# What you need to do:
Each line of the records that holds the word "beta" should be copied out.

# Data:
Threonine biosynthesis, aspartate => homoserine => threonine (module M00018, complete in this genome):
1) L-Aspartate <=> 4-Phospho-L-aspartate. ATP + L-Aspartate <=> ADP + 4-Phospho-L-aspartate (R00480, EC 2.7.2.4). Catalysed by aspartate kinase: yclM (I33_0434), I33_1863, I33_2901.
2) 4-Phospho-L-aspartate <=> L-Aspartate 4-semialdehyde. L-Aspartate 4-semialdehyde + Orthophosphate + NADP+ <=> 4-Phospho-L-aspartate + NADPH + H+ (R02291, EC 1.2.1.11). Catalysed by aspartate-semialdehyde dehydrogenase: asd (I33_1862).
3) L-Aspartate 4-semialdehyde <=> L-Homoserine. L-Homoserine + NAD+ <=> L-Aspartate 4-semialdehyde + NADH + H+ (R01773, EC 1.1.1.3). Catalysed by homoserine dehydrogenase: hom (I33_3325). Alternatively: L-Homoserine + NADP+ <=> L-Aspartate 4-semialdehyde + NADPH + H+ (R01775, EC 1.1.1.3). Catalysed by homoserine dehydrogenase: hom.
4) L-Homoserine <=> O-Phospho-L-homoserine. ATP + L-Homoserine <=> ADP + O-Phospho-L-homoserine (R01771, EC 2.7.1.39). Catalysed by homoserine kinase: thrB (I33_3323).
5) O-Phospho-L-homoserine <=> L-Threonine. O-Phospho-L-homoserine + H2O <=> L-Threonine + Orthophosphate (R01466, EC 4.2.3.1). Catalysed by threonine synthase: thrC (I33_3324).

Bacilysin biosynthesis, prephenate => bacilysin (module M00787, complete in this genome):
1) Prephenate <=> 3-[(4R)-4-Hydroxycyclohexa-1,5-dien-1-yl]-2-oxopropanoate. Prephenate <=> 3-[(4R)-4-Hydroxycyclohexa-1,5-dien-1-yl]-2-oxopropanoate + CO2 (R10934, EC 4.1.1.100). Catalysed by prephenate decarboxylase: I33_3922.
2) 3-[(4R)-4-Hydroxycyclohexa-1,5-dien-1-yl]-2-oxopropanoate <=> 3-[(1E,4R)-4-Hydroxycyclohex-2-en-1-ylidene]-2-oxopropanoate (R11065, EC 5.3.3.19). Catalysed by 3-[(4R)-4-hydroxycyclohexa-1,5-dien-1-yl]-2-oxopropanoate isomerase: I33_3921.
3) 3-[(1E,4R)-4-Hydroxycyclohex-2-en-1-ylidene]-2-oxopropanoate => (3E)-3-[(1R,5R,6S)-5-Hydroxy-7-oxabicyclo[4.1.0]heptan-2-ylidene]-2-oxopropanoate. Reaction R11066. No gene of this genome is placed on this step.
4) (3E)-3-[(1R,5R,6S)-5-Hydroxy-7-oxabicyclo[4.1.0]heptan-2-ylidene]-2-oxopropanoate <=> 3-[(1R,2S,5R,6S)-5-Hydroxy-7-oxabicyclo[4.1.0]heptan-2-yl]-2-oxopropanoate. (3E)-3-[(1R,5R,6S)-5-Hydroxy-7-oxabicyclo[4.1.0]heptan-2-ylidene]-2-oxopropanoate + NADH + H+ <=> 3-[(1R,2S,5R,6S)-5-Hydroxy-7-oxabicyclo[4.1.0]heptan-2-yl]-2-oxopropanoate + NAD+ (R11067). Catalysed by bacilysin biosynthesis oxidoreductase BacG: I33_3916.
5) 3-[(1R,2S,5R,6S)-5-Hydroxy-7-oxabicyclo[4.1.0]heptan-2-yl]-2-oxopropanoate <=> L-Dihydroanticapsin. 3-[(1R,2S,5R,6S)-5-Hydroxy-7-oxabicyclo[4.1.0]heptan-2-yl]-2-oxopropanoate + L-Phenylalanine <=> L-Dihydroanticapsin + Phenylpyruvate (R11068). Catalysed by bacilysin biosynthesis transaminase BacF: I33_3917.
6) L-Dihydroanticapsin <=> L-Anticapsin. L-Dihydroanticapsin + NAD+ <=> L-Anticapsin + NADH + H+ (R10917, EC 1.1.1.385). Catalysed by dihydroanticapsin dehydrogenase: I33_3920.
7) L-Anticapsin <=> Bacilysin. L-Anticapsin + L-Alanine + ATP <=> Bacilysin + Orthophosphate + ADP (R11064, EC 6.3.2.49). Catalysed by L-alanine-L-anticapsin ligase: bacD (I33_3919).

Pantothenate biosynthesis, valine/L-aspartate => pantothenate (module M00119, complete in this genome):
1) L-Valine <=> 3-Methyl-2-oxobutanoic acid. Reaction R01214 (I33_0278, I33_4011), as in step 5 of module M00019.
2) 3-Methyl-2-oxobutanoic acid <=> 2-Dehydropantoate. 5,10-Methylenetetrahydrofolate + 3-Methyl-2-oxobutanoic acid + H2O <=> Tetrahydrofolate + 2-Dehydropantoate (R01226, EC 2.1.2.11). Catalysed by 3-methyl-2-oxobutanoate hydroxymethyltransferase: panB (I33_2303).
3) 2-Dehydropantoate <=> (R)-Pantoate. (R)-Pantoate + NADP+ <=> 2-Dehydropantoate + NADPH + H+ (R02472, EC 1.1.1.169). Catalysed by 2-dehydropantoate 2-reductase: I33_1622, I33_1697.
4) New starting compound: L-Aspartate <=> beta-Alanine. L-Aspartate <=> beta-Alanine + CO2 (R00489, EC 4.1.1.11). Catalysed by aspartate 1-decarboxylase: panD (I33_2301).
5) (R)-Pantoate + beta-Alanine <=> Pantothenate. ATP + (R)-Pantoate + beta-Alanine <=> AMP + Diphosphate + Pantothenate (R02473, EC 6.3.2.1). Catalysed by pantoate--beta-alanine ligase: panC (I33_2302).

--

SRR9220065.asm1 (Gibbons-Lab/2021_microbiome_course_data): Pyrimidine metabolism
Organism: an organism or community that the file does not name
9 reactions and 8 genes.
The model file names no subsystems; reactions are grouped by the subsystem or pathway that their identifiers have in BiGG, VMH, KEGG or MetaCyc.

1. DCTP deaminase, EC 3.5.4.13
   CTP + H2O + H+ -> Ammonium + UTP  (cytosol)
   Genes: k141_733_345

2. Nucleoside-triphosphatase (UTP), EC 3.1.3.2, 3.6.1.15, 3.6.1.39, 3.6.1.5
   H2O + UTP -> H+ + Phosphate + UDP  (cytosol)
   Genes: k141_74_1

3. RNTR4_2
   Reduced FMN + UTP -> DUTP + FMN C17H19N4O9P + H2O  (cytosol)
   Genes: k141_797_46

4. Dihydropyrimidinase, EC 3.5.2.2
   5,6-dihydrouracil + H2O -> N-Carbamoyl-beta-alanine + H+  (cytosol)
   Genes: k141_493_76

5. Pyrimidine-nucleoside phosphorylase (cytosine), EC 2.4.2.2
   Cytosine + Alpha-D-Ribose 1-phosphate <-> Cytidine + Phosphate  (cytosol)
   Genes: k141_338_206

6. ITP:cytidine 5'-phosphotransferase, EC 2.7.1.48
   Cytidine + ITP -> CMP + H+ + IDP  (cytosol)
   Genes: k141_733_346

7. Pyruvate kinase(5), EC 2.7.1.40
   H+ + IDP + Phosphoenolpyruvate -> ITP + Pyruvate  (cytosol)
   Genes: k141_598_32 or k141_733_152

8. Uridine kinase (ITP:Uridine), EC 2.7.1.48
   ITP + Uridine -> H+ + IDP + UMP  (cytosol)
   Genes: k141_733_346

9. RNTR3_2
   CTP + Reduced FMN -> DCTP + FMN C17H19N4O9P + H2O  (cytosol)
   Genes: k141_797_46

# Written answer:
4) New starting compound: L-Aspartate <=> beta-Alanine. L-Aspartate <=> beta-Alanine + CO2 (R00489, EC 4.1.1.11). Catalysed by aspartate 1-decarboxylase: panD (I33_2301).
5) (R)-Pantoate + beta-Alanine <=> Pantothenate. ATP + (R)-Pantoate + beta-Alanine <=> AMP + Diphosphate + Pantothenate (R02473, EC 6.3.2.1). Catalysed by pantoate--beta-alanine ligase: panC (I33_2302).
   5,6-dihydrouracil + H2O -> N-Carbamoyl-beta-alanine + H+  (cytosol)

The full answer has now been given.